Урлах брел по пространству царского чертога, стараясь не столько найти этого самого Геркулания, сколько избежать встреч с собратьями по профессии и вообще знакомыми. Даже своих подданных он старался обходить подальше. Благо размеры дворца это позволяли.

***

Долго патриарх Онуфрий пребывал в тягостном и бесплодном раздумье. Ставка на Шварцебаппера была проиграна, святотатственное деяние свершилось. Стены этого дома были осквернены черной магией, и надо было бы уходить отсюда поскорее, но и так просто оставлять это было нельзя. Не в духе это было Единой Правоверной церкви, и не пристало его главе поджавши хвост убегать, оставляя поле сражения за Врагом и его прислужниками. Надо было что-то делать. Но что можно сделать с пришедшим с той стороны? С тем, кто восстал из могилы? Обычными средствами его туда не загонишь. Уже имели возможность видеть и убедиться в этом. Остается одно: есть у лекарей такое — подобное лечить подобным. И никуда не деться. То, что выгнало Геркулания с того света, должно помочь загнать его обратно.

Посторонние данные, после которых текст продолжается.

GO term: pre-mRNA catabolic process
Species: Drosophila melanogaster
Database: Gene Ontology annotations
Description: The chemical reactions and pathways resulting in the breakdown of the unspliced pre-mRNA (pre-messenger RNA).
Identifier: GO:1990261
Synonyms: pre-mRNA decay; unspliced RNA decay
Parent terms: is a RNA catabolic process
Aspect: biological process
Evidence codes: IGI genetic interaction; ISS sequence or structural similarity

Genes annotated directly (3):
- Zpr1 (Zpr1): involved in, ISS
- DIP1 (DISCO Interacting Protein 1): involved in, IGI with Son PMID:31730657
- Son (Son RNA binding protein): involved in, IGI with DIP1 PMID:31730657
SP8 (Sp8 transcription factor)
Homo sapiens, ChEA3, GTEx co-expression library

Content: the 300 genes whose expression follows the factor's most closely across GTEx samples

Co-expressed genes (300):
LINC01805, DSG1, DSC1, CLEC2A, GATA3, TINCR, KRT10, RNF227, WNT3, DEGS1, POF1B, TFAP2A, SPTSSB, COL7A1, DLX5, SERPINB7, POU2F3, ALOXE3, GJB4, CTNNBIP1, KRT1, SERPINA12, TUFT1, GRHL2, CDSN,
WNT7B, HS3ST6, ABCA12, LIPK, DSP, KLC3, ADGRF2P, PLA2G4F, LIPM, EFNA3, COL17A1, DMKN, ALOX12B, AADACL2, WFDC5, DSC3, LCE2B, LORICRIN, KRT80, NKPD1, BPIFC, EPHB6, CWH43, THEM5, LRP4-AS1,
TNFRSF19, SDR9C7, ELOVL4, TMEM45A, NIPAL4, IL37, KLRF2, CYP4F22, PKP1, EXPH5, LY6G6C, FLG, LINC02247, ACER1, LYPD5, KPLCE, FGF22, WNT16, KLK5, KCNK7, PERP, ANKRD35, KRTDAP, ADGRF4, CASP14,
LGALSL, UNC93A, TLCD3A, KPRP, LINC01254, SDR42E1, CAMSAP3, CDHR1, RAB40C, SBSN, SLC39A2, IFFO2, FLG2, RDH12, FOXN1, DLX3, SACK1B, ABHD12B, CASZ1, LGALS7, TP63, GJB3, C2CD4D, CLDN1, PSAPL1,
GAN, PARD6G, ASPRV1, ZNF750, IGFL3, GSDMA, IL20RA, DLK2, NLRP10, ACP3, KLK7, LCE1A, LINC00640, ACVR1B, ETV3, CD1A, KLF4, HOPX, LCE5A, LCE1C, IRF6, RNF39, LCE2C, TGM5, XKRX,
ZNF385A, LCE1B, TMEM254, TFAP2C, SERPINB5, SPPL3, RORA, IRX4, PLA2G4E, HR, WNT4, NDFIP2, TMPRSS13, IL36B, BLMH, LYPD6B, TET3, VANGL2, KREMEN2, HOXB13, KRT2, HOXC13-AS, LAMB4, SERPINB12, RAPGEFL1,
LINC01527, DCT, IDE, KRT14, KRT23, JUP, OVCH2, PCOTH, BNIPL, APCDD1, PNPLA1, SACK1C, FBXO27, SLC35F2, KLK2, TRIM29, FAM110A, CD207, SLC46A2, PPP1R13L, CCL27, NECTIN4, LCE4A, CDX4, TYR,
EEF2K, MYCL, TESK2, BCL11A, EPHB3, FBXW7, KLK3, SPTLC3, ACVR2A, MLANA, IGFL2, BICD2, IL36RN, LINC01550, SACK1G, CALML5, LCE6A, SAPCD1, KRT77, OR5P2, IL20RB, CARD14, SOX21, CAPNS2, ATP6V1C2,
LCE2D, LCE2A, TNS4, CERS3, SLC39A6, RDH11, UGT3A2, AHNAK2, POU3F1, NKX3-1, GAL3ST4, BAIAP2, LRIT2, GLB1L3, LCE1F, DEGS2, LINC00681, PLA2G2F, CENPP, CXADR, KLF5, IL36R, EPHX3, EDDM13, OR5P3,
SLC10A6, KLK4, SLC45A3, DGCR2, IL17RE, TRIM35, ACAD9, PGLYRP3, PLA2G4E-AS1, FGFR3, RAB27B, SYT8, IL38, TOP6BL, RDH13, NR1D1, SMAD5-AS1, C3orf52, ARHGEF5, SP6, PPP1R14C, RTN4RL1, PTPN13, TMEM86A, RALBP1,
TRPM1, RTL10, SUFU, EFNA4, RPS6KB2, STARD5, NTF4, C6orf15, BCL11B, PHLDB3, PKP3, LINC01229, FBXO28, INAVA, GJB5, ZNF57, LINC02067, TREX2, LAMTOR4, C5orf46, SLC30A4, ADCK2, RNF43, XCR1, CDC42BPG,
TRPV3, SGPL1, ANKK1, PGLYRP4, PAK6, ANO7, GPR87, LINC00511, KLK11, MLIP-IT1, ATP2C2, EGFR, SDC1, NIPAL1, CHP2, MCUR1, RARG, TMEM79, ATP2C2-AS1, ASCL2, CHRNA2, CARD18, PLCH2, CBLC, DAPL1
Set: Von Willebrand Disease
Species: Homo sapiens
Database: Harmonizome dataset DisGeNET Gene-Disease Associations
Link: https://www.disgenet.org/browser/0/1/0/C0042974
Set type: disease
Association: gene-disease associations curated from genetic association studies
Measurement: genetic association by data aggregation from genome-wide association and other genetic association studies

Genes (100):
- SERPINE1 (serpin family E member 1)
- MRGPRX1 (MAS related GPR family member X1)
- GP1BA (glycoprotein Ib platelet subunit alpha)
- P2RY12 (purinergic receptor P2Y12)
- MRGPRX3 (MAS related GPR family member X3)
- GPR151 (G protein-coupled receptor 151)
- PDLIM5 (PDZ and LIM domain 5)
- SACM1L (SAC1 like phosphatidylinositide phosphatase)
- PFDN5 (prefoldin subunit 5)
- SET (SET nuclear proto-oncogene)
- MPL (MPL proto-oncogene, thrombopoietin receptor)
- OXER1 (oxoeicosanoid receptor 1)
- FZD4 (frizzled class receptor 4)
- TERF2IP (TERF2 interacting protein)
- COCH (cochlin)
- VWF (von Willebrand factor)
- OTOA (otoancorin)
- ITIH1 (inter-alpha-trypsin inhibitor heavy chain 1)
- SSTR4 (somatostatin receptor 4)
- CANX (calnexin)
- CHRD (chordin)
- COX8A (cytochrome c oxidase subunit 8A)
- SPRR2A (small proline rich protein 2A)
- SMPX (small muscle protein X-linked)
- MUC5B (mucin 5B, oligomeric mucus/gel-forming)
- STX2 (syntaxin 2)
- ABO (ABO, alpha 1-3-N-acetylgalactosaminyltransferase and alpha 1-3-galactosyltransferase)
- AK3 (adenylate kinase 3)
- BMPER (BMP binding endothelial regulator)
- LRPAP1 (LDL receptor related protein associated protein 1)
- RABGEF1 (RAB guanine nucleotide exchange factor 1)
- IL11 (interleukin 11)
- BAAT (bile acid-CoA:amino acid N-acyltransferase)
- CCN3 (cellular communication network factor 3)
- VWA8 (von Willebrand factor A domain containing 8)
- GPR42 (G protein-coupled receptor 42)
- TBX1 (T-box transcription factor 1)
- ACKR3 (atypical chemokine receptor 3)
- TLR5 (toll like receptor 5)
- LGR6 (leucine rich repeat containing G protein-coupled receptor 6)
- PLG (plasminogen)
- BRS3 (bombesin receptor subtype 3)
- ITGA2B (integrin subunit alpha 2b)
- F3 (coagulation factor III, tissue factor)
- GPRC6A (G protein-coupled receptor class C group 6 member A)
- SCO2 (synthesis of cytochrome C oxidase 2)
- F9 (coagulation factor IX)
- VEGFA (vascular endothelial growth factor A)
- HADHA (hydroxyacyl-CoA dehydrogenase trifunctional multienzyme complex subunit alpha)
- STXBP5 (syntaxin binding protein 5)
- THPO (thrombopoietin)
- IFNA2 (interferon alpha 2)
- PDIA3 (protein disulfide isomerase family A member 3)
- RAP1A (RAP1A, member of RAS oncogene family)
- QRSL1 (glutaminyl-tRNA amidotransferase subunit QRSL1)
- CD40 (CD40 molecule)
- HPSE (heparanase)
- MRGPRX4 (MAS related GPR family member X4)
- ATP7B (ATPase copper transporting beta)
- CLEC4M (C-type lectin domain family 4 member M)
- STAB2 (stabilin 2)
- EPHA3 (EPH receptor A3)
- AVP (arginine vasopressin)
- ALKBH1 (alkB homolog 1, histone H2A dioxygenase)
- TGM5 (transglutaminase 5)
- CSHL1 (chorionic somatomammotropin hormone like 1)
- EDNRA (endothelin receptor type A)
- FAM20C (FAM20C golgi associated secretory pathway kinase)
- ITIH5 (inter-alpha-trypsin inhibitor heavy chain 5)
- CXCR6 (C-X-C motif chemokine receptor 6)
- ADRA1A (adrenoceptor alpha 1A)
- ACTB (actin beta)
- NHS (NHS actin remodeling regulator)
- ITGA2 (integrin subunit alpha 2)
- RBPJ (recombination signal binding protein for immunoglobulin kappa J region)
- LPAR2 (lysophosphatidic acid receptor 2)
- GP6 (glycoprotein VI platelet)
- ATP6V0A2 (ATPase H+ transporting V0 subunit a2)
- F11 (coagulation factor XI)
- ANO2 (anoctamin 2)
- POU2F3 (POU class 2 homeobox 3)
- SELP (selectin P)
- ADRA2B (adrenoceptor alpha 2B)
- THBS1 (thrombospondin 1)
- PTGIR (prostaglandin I2 receptor)
- MTHFR (methylenetetrahydrofolate reductase)
- ACADVL (acyl-CoA dehydrogenase very long chain)
- CFH (complement factor H)
- F8 (coagulation factor VIII)
- CRISPLD2 (cysteine rich secretory protein LCCL domain containing 2)
- F2 (coagulation factor II, thrombin)
- ADAMTS13 (ADAM metallopeptidase with thrombospondin type 1 motif 13)
- ANTXR1 (ANTXR cell adhesion molecule 1)
- SERPINA1 (serpin family A member 1)
- AGT (angiotensinogen)
- ANGPT2 (angiopoietin 2)
- PRB2 (proline rich protein BstNI subfamily 2)
- POMC (proopiomelanocortin)
- CLCA1 (chloride channel accessory 1)
- LPAR3 (lysophosphatidic acid receptor 3)
Organism: Homo sapiens
Source: Harmonizome dataset DGIdb Drug Targets 2026
Set type: drug
Association: protein-drug associations by data aggregation and curation
Measurement: association by data aggregation

Genes (7):
CHRNA2 CHRM1 HRH1 CHRM5 CHRM4 CHRM2 CHRM3

Set: BIPERIDEN
Link: https://dgidb.org/results?searchType=drug&searchTerms=BIPERIDEN
Organism: Mus musculus
Source: miEAA, miRWalk GO mature

microRNAs (5):
mmu-miR-26a-5p mmu-miR-15a-5p mmu-miR-181a-5p mmu-miR-9-5p mmu-miR-7578

microRNA set: GO0071480 cellular response to gamma radiation
Organism: Danio rerio
Source: Gene Ontology annotations
Aspect: molecular function
Evidence codes: IBA biological aspect of ancestor

Genes annotated directly (1):
- dars2 (aspartyl-tRNA synthetase 2, mitochondrial): enables, IBA

GO term: aspartate-tRNA ligase activity
Catalysis of the reaction: ATP + L-aspartate + tRNA(Asp) = AMP + diphosphate + L-aspartyl-tRNA(Asp).
Identifier: GO:0004815
Synonyms: aspartyl-tRNA synthetase activity
Parent terms: is a aminoacyl-tRNA ligase activity
# developmental and epileptic encephalopathy 59

Organism: Caenorhabditis elegans
Source: Alliance of Genome Resources disease annotations
Evidence codes: IEA electronic annotation

A developmental and epileptic encephalopathy characterized by severe global developmental delay and onset of seizures in the first months of life that has material basis in heterozygous mutation in the GABBR2 gene on chromosome 9q22.

Associated genes (1):
- gbb-2 (Gamma-aminobutyric acid type B receptor subunit 2): implicated via orthology, IEA based on GABBR2 (Hsa)

Identifier: DOID:0080291
Synonyms: DEE59; early infantile epileptic encephalopathy 59; EIEE59
Parent terms: is a early infantile epileptic encephalopathy; is a autosomal dominant disease; is a developmental and epileptic encephalopathy
Organism: Homo sapiens
Source: Orphanet rare diseases and associated genes

Associated genes (1):
- FGF16 (fibroblast growth factor 16): disease-causing germline mutation(s), PMID:23709756

Disease: Syndactyly type 8
A rare non-syndromic syndactyly characterized by unilateral or bilateral fusion of the 4th and 5th metacarpals with no other associated abnormalities. Patients present shortened 4th and 5th metacarpals with excessive separation between their distal ends, resulting in marked ulnar deviation of the little finger and an inability to bring the 5th finger in parallel with the other fingers.
Identifier: ORPHA:2498
Parent terms: is a Non-syndromic syndactyly
Organism: Homo sapiens
Source: Harmonizome dataset DGIdb Drug Targets 2026
Set type: drug
Association: protein-drug associations by data aggregation and curation
Measurement: association by data aggregation

Genes (16):
GABRQ, GABRG1, GABRE, GABRD, GABRB3, GABRB1, GABRG2, GABRP, GABRB2, GABRG3, GABRA4, GABRA6, GABRA3, GABRA5, GABRA2, GABRA1

Gene set: BUTABARBITAL SODIUM
Link: https://dgidb.org/results?searchType=drug&searchTerms=BUTABARBITAL SODIUM
# beta-1,3-galactosyl-O-glycosyl-glycoprotein beta-1,3-N-acetylglucosaminyltransferase activity

Organism: Canis lupus familiaris
Source: Gene Ontology annotations
Aspect: molecular function
Evidence codes: IBA biological aspect of ancestor; IEA electronic annotation

Catalysis of the reaction: beta-D-galactosyl-1,3-(N-acetyl-D-glucosaminyl-1,6)-N-acetyl-D-galactosaminyl-R + UDP-N-acetyl-D-glucosamine = N-acetyl-beta-D-glucosaminyl-1,3-beta-D-galactosyl-1,3-(N-acetyl-beta-D-glucosaminyl-1,6)-N-acetyl-D-galactosaminyl-R + UDP.

Genes annotated directly (1):
- POMGNT1 (protein O-linked mannose N-acetylglucosaminyltransferase 1 (beta 1,2-)): enables, IBA; IEA

Identifier: GO:0047223
Parent terms: is a acetylglucosaminyltransferase activity; is a catalytic activity, acting on a glycoprotein
Mild dementia
Homo sapiens, Enrichr library DisGeNET

Set type: genes associated with a disease
Resource: https://www.disgenet.org

Genes (9):
AKR1C4 APOE CDR1 CDR3 DRD3 ESR1 MCIDAS RUNX1T1 TRBV20OR9-2
Compound: PD169617
Species: Homo sapiens
Database: Probes & Drugs

Targets (5):
- CTSB (cathepsin B): cellular pActivity 5.52
- CTSC (cathepsin C): covalent; biochemical pActivity 7.39; cellular pActivity 7.39
- CTSL (cathepsin L): cellular pActivity 5.52
- CYP1A2 (cytochrome P450 family 1 subfamily A member 2): biochemical pActivity 5.06
- CYP2C19 (cytochrome P450 family 2 subfamily C member 19): biochemical pActivity 5.0
Gene list: bay 11-7082 TTD 00002312
Species: Homo sapiens
Database: Enrichr library DSigDB
Set type: genes related to a drug: targets, kinase assay hits, perturbation signatures and literature links
Resource: http://tanlab.ucdenver.edu/DSigDB/DSigDBv1.0/

Genes (16):
ALDH1A1 ATAD5 ATXN2 CBX1 CDK1 DRD1 EHMT2 GLS KAT2A MITF NFKB2 RELA RGS4 STK33 TDP1 VDR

Да, придется, — думал тяжкую думу Онуфрий, — недаром все же достигших высших степеней посвящения обучают некоторым святотатственным тайнам. В конце концов, Единый был всегда, и когда люди еще не познали свет Истины, и тогда были и жизнь, и смерть, и то, куда уходят после смерти. И люди как-то научились управляться с этим. От этих древних знаний и питается нынешняя магия. И, если ничего другого не остается, придется прибегнуть к этому, запретному, но, дай Единый, действенному средству. Дай, и прости нас, грешных. Не корысти мы ради прибегаем к тому, что проклинаем сами, и с чем боремся по мере наших скромных сил. Ради самого же Геркулания — легко ли ему сейчас? А его невесте — легко ли, радостно ли лицезреть его таким, каким он предстал перед нею? А всем прочим?